Excerpts from a dataset:

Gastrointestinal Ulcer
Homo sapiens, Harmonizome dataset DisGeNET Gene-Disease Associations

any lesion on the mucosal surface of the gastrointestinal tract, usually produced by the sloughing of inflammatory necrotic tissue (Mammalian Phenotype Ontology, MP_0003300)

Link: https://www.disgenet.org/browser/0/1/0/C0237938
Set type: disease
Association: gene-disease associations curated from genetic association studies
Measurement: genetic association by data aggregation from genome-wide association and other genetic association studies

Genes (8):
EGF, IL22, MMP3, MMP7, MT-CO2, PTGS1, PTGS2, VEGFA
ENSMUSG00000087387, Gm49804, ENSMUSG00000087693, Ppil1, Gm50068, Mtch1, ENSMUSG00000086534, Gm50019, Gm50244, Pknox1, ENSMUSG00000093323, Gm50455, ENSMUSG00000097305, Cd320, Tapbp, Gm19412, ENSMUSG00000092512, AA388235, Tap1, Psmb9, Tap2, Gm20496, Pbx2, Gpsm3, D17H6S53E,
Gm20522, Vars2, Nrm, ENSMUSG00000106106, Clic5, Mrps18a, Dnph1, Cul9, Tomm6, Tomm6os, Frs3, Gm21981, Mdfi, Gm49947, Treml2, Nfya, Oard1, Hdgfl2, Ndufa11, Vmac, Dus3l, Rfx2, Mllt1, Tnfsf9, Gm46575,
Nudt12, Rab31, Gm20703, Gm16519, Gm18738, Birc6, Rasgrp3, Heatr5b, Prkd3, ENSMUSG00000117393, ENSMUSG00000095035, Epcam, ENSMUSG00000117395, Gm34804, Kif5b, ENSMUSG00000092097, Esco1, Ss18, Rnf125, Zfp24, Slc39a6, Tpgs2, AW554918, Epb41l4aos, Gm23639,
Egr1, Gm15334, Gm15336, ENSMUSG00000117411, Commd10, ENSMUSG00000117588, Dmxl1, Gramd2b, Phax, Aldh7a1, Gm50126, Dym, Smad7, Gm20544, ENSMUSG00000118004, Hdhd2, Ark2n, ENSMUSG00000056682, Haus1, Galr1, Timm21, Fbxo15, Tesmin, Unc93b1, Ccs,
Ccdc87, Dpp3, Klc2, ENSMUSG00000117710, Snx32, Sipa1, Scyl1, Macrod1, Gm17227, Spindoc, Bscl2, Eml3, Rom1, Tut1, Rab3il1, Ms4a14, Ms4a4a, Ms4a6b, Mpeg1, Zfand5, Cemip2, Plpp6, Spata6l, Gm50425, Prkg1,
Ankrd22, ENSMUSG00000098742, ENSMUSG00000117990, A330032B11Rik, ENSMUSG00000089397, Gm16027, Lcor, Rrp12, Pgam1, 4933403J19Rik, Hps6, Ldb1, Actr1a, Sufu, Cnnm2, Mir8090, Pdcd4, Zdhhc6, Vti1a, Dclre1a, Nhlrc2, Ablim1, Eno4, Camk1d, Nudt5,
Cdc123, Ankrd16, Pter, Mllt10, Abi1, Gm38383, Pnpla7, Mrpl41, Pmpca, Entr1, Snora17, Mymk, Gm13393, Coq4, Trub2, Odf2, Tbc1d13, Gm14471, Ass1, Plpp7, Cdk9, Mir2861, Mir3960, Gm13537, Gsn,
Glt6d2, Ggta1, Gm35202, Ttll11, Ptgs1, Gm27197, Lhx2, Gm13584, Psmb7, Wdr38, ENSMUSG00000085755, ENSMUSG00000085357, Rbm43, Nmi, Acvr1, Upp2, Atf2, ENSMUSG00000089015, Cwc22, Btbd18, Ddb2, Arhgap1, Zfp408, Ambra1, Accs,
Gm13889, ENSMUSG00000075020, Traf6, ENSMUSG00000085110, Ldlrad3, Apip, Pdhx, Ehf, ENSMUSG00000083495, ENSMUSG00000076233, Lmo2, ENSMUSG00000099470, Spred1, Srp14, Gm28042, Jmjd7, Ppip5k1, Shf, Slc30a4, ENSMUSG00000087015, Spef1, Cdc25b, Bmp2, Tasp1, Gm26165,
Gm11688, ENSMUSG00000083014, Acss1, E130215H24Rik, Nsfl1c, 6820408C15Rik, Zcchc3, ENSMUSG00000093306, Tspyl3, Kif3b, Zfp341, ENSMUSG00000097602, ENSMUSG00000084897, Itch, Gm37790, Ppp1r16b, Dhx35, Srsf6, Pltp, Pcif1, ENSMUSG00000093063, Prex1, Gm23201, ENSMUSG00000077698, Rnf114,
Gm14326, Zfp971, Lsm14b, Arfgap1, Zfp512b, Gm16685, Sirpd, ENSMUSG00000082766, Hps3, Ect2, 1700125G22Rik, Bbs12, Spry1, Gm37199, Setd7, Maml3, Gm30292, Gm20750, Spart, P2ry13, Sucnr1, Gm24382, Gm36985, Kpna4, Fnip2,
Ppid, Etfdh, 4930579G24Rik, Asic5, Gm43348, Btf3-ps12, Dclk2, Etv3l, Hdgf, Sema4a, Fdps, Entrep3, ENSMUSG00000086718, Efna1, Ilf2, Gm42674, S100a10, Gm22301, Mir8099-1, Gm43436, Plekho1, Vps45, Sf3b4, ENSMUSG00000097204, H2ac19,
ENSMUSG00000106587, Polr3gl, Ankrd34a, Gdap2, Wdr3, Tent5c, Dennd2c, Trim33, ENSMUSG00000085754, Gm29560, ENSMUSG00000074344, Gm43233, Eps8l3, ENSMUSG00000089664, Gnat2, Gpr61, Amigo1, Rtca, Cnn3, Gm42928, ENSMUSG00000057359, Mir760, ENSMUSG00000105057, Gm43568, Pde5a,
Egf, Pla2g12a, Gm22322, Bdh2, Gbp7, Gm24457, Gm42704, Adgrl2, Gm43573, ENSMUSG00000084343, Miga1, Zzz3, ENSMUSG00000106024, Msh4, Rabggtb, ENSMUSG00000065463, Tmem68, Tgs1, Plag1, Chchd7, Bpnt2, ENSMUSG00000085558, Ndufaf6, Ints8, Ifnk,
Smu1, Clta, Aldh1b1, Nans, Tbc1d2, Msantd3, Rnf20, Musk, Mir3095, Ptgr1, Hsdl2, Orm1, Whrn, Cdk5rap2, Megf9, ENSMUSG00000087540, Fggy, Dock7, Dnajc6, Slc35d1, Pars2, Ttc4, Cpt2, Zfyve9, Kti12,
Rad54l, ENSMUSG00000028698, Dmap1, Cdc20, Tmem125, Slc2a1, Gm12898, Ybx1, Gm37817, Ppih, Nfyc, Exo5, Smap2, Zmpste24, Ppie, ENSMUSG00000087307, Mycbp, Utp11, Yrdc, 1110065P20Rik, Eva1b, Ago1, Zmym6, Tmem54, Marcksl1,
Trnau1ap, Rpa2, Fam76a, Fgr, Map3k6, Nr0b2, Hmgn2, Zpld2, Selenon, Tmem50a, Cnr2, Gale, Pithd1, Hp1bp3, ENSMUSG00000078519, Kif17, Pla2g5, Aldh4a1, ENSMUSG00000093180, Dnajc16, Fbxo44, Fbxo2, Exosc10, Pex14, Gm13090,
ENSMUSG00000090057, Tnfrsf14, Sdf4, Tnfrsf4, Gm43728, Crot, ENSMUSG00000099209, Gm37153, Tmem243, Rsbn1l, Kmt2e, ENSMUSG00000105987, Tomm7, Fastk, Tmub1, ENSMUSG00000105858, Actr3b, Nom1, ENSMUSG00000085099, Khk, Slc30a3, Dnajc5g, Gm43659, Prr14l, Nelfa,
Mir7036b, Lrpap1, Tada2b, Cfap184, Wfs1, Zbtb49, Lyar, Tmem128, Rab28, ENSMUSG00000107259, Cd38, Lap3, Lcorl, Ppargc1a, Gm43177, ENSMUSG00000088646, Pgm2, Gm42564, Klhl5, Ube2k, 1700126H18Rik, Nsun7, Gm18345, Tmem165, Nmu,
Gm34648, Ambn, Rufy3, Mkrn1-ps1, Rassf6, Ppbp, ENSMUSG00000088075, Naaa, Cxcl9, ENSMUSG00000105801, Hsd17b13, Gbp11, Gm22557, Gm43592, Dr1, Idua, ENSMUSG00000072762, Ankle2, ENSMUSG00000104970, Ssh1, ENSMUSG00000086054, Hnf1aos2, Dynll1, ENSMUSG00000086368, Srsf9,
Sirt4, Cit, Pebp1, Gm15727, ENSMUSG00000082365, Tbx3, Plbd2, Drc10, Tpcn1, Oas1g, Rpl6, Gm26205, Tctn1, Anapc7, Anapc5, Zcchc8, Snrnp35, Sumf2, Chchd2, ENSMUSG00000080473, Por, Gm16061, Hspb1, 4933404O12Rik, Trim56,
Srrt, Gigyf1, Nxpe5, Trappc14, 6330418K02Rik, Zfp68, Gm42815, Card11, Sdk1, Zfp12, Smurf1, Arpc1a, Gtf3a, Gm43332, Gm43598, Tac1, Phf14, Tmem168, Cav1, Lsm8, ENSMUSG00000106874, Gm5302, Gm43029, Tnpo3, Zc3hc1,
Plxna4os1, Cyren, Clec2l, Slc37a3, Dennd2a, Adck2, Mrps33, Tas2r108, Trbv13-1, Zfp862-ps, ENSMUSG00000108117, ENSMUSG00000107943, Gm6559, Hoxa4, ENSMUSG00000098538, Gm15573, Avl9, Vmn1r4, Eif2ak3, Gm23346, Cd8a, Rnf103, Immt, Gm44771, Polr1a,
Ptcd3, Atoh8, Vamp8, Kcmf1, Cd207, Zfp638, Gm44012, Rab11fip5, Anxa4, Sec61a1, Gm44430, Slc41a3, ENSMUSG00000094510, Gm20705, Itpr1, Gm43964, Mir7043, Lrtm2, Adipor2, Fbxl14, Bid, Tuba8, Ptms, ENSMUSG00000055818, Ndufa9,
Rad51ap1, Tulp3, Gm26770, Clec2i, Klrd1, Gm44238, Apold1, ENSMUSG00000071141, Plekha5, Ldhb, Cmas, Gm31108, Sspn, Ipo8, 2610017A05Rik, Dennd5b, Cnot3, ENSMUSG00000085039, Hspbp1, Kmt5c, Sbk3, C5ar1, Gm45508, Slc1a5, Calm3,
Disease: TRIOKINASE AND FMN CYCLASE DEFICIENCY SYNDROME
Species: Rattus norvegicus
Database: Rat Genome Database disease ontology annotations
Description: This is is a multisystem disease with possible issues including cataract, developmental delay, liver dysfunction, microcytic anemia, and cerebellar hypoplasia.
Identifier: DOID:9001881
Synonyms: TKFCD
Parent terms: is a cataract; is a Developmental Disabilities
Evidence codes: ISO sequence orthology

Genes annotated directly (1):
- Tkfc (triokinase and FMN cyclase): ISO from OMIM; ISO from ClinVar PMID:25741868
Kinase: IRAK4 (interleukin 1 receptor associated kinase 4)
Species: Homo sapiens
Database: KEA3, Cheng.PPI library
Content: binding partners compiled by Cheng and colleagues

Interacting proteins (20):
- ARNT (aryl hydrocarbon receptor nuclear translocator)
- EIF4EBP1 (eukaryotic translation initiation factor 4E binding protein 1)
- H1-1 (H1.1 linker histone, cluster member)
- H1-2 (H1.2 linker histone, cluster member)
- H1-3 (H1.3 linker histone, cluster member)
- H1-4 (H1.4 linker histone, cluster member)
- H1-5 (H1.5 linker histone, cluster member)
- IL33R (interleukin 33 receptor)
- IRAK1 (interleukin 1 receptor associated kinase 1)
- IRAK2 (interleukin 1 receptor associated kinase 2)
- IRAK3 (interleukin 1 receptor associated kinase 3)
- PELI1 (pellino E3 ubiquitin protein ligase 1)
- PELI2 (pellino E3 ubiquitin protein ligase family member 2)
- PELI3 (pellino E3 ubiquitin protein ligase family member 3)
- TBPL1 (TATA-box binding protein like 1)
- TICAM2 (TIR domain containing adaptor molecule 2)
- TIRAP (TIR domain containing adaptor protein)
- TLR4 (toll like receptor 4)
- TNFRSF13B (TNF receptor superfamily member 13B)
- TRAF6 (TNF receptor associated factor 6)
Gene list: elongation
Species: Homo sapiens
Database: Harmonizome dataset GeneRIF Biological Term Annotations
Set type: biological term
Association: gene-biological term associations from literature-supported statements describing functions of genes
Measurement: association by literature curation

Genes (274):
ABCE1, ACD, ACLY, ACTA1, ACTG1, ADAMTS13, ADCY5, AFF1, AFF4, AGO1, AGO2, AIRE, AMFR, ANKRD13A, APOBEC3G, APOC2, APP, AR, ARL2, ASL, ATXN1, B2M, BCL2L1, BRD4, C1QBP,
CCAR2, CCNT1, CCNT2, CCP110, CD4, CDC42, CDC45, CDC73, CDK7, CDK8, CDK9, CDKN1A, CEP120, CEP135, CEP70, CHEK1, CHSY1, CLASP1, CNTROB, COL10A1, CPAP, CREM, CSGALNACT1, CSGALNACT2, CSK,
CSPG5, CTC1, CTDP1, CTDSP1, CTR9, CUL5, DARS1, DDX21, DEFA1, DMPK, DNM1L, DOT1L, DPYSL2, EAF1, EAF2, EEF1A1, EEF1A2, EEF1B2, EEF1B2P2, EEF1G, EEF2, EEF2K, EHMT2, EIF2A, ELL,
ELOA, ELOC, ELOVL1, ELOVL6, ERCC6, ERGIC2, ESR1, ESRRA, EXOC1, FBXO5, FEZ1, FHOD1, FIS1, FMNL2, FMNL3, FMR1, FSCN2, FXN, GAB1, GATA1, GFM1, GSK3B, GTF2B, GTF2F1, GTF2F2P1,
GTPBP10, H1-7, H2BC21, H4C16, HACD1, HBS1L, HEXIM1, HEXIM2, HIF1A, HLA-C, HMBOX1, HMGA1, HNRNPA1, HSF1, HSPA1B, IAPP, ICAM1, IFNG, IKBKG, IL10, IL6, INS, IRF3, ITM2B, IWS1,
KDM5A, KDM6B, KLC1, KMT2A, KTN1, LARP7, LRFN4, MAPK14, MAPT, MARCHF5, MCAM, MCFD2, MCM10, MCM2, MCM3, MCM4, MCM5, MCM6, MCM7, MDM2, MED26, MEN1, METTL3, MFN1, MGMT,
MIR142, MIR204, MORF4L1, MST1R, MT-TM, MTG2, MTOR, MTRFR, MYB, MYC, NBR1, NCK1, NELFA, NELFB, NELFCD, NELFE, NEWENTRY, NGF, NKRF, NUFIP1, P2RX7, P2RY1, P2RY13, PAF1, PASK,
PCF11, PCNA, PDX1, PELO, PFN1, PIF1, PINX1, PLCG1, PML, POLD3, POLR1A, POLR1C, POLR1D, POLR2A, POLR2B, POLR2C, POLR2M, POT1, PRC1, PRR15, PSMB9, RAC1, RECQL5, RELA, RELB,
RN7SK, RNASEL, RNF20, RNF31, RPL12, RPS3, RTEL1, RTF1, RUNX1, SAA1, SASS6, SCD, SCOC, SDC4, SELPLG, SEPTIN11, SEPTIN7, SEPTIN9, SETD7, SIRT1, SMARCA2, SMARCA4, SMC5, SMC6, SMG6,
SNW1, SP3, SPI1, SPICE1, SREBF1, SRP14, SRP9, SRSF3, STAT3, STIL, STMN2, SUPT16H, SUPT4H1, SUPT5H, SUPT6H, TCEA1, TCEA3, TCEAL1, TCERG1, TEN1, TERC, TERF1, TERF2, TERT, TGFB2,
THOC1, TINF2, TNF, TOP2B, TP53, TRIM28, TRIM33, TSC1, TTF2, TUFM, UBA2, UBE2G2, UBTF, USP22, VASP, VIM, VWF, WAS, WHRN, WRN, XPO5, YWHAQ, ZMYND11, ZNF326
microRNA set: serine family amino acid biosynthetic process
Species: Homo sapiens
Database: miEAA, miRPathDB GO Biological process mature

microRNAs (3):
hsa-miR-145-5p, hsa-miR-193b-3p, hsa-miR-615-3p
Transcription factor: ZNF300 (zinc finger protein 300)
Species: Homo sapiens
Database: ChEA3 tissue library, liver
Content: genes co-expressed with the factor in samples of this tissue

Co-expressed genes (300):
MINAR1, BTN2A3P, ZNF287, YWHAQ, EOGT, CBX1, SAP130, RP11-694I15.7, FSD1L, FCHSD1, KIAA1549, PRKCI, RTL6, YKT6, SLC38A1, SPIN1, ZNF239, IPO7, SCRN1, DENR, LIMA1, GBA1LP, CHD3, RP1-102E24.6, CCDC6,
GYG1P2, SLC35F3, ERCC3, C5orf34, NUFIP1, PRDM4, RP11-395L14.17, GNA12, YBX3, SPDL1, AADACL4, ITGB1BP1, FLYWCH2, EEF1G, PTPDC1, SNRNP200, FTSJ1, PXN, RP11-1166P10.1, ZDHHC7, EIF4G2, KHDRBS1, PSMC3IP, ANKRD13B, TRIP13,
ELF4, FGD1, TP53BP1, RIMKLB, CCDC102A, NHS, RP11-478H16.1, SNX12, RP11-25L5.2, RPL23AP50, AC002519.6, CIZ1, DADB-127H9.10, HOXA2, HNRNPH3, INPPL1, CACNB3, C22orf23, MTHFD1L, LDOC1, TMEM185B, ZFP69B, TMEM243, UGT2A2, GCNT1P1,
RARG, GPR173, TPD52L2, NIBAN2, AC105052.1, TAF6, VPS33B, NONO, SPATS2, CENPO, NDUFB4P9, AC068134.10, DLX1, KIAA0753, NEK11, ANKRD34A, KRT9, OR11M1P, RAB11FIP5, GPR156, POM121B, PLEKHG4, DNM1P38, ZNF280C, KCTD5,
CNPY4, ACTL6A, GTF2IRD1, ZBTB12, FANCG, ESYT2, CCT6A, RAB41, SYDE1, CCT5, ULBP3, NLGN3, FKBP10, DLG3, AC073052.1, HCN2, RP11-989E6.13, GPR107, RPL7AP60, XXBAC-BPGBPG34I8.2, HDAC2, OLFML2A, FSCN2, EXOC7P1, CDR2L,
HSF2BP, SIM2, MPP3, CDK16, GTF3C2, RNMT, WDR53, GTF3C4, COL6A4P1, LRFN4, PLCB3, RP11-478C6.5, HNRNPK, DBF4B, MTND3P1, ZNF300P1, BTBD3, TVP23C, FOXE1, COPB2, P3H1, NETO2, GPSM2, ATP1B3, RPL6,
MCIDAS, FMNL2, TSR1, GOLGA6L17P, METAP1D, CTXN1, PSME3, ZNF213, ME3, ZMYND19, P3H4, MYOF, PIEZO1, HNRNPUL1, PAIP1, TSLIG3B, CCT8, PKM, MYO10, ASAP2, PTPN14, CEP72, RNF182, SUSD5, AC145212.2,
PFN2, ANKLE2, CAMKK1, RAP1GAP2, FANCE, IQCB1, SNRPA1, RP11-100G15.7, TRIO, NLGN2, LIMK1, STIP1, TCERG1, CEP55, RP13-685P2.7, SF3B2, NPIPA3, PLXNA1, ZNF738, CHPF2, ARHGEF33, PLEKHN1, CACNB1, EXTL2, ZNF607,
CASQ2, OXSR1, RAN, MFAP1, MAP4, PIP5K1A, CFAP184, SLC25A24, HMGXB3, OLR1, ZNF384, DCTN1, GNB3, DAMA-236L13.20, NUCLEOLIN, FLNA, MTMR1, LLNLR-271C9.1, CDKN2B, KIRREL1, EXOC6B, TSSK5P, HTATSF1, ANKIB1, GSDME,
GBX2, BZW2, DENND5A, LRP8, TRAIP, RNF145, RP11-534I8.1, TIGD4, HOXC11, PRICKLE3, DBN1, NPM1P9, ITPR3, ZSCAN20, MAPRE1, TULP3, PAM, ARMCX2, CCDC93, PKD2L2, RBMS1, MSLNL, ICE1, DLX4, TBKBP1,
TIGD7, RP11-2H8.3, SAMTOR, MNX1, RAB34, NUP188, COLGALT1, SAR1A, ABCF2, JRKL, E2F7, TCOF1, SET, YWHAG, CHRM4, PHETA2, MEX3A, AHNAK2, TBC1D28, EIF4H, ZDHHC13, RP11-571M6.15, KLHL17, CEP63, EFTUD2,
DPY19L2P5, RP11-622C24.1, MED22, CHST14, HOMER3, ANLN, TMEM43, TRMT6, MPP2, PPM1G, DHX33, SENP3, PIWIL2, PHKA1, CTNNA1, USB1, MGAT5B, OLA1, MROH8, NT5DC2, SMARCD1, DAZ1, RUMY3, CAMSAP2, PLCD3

TO DO:
Please return only the lines above, starting at the line that has "- TRAF6 (TNF receptor associated factor 6)" and ending at the line that has "Measurement: association by", keeping both and leaving each one unchanged.

RESULT:
- TRAF6 (TNF receptor associated factor 6)
Gene list: elongation
Species: Homo sapiens
Database: Harmonizome dataset GeneRIF Biological Term Annotations
Set type: biological term
Association: gene-biological term associations from literature-supported statements describing functions of genes
Measurement: association by literature curation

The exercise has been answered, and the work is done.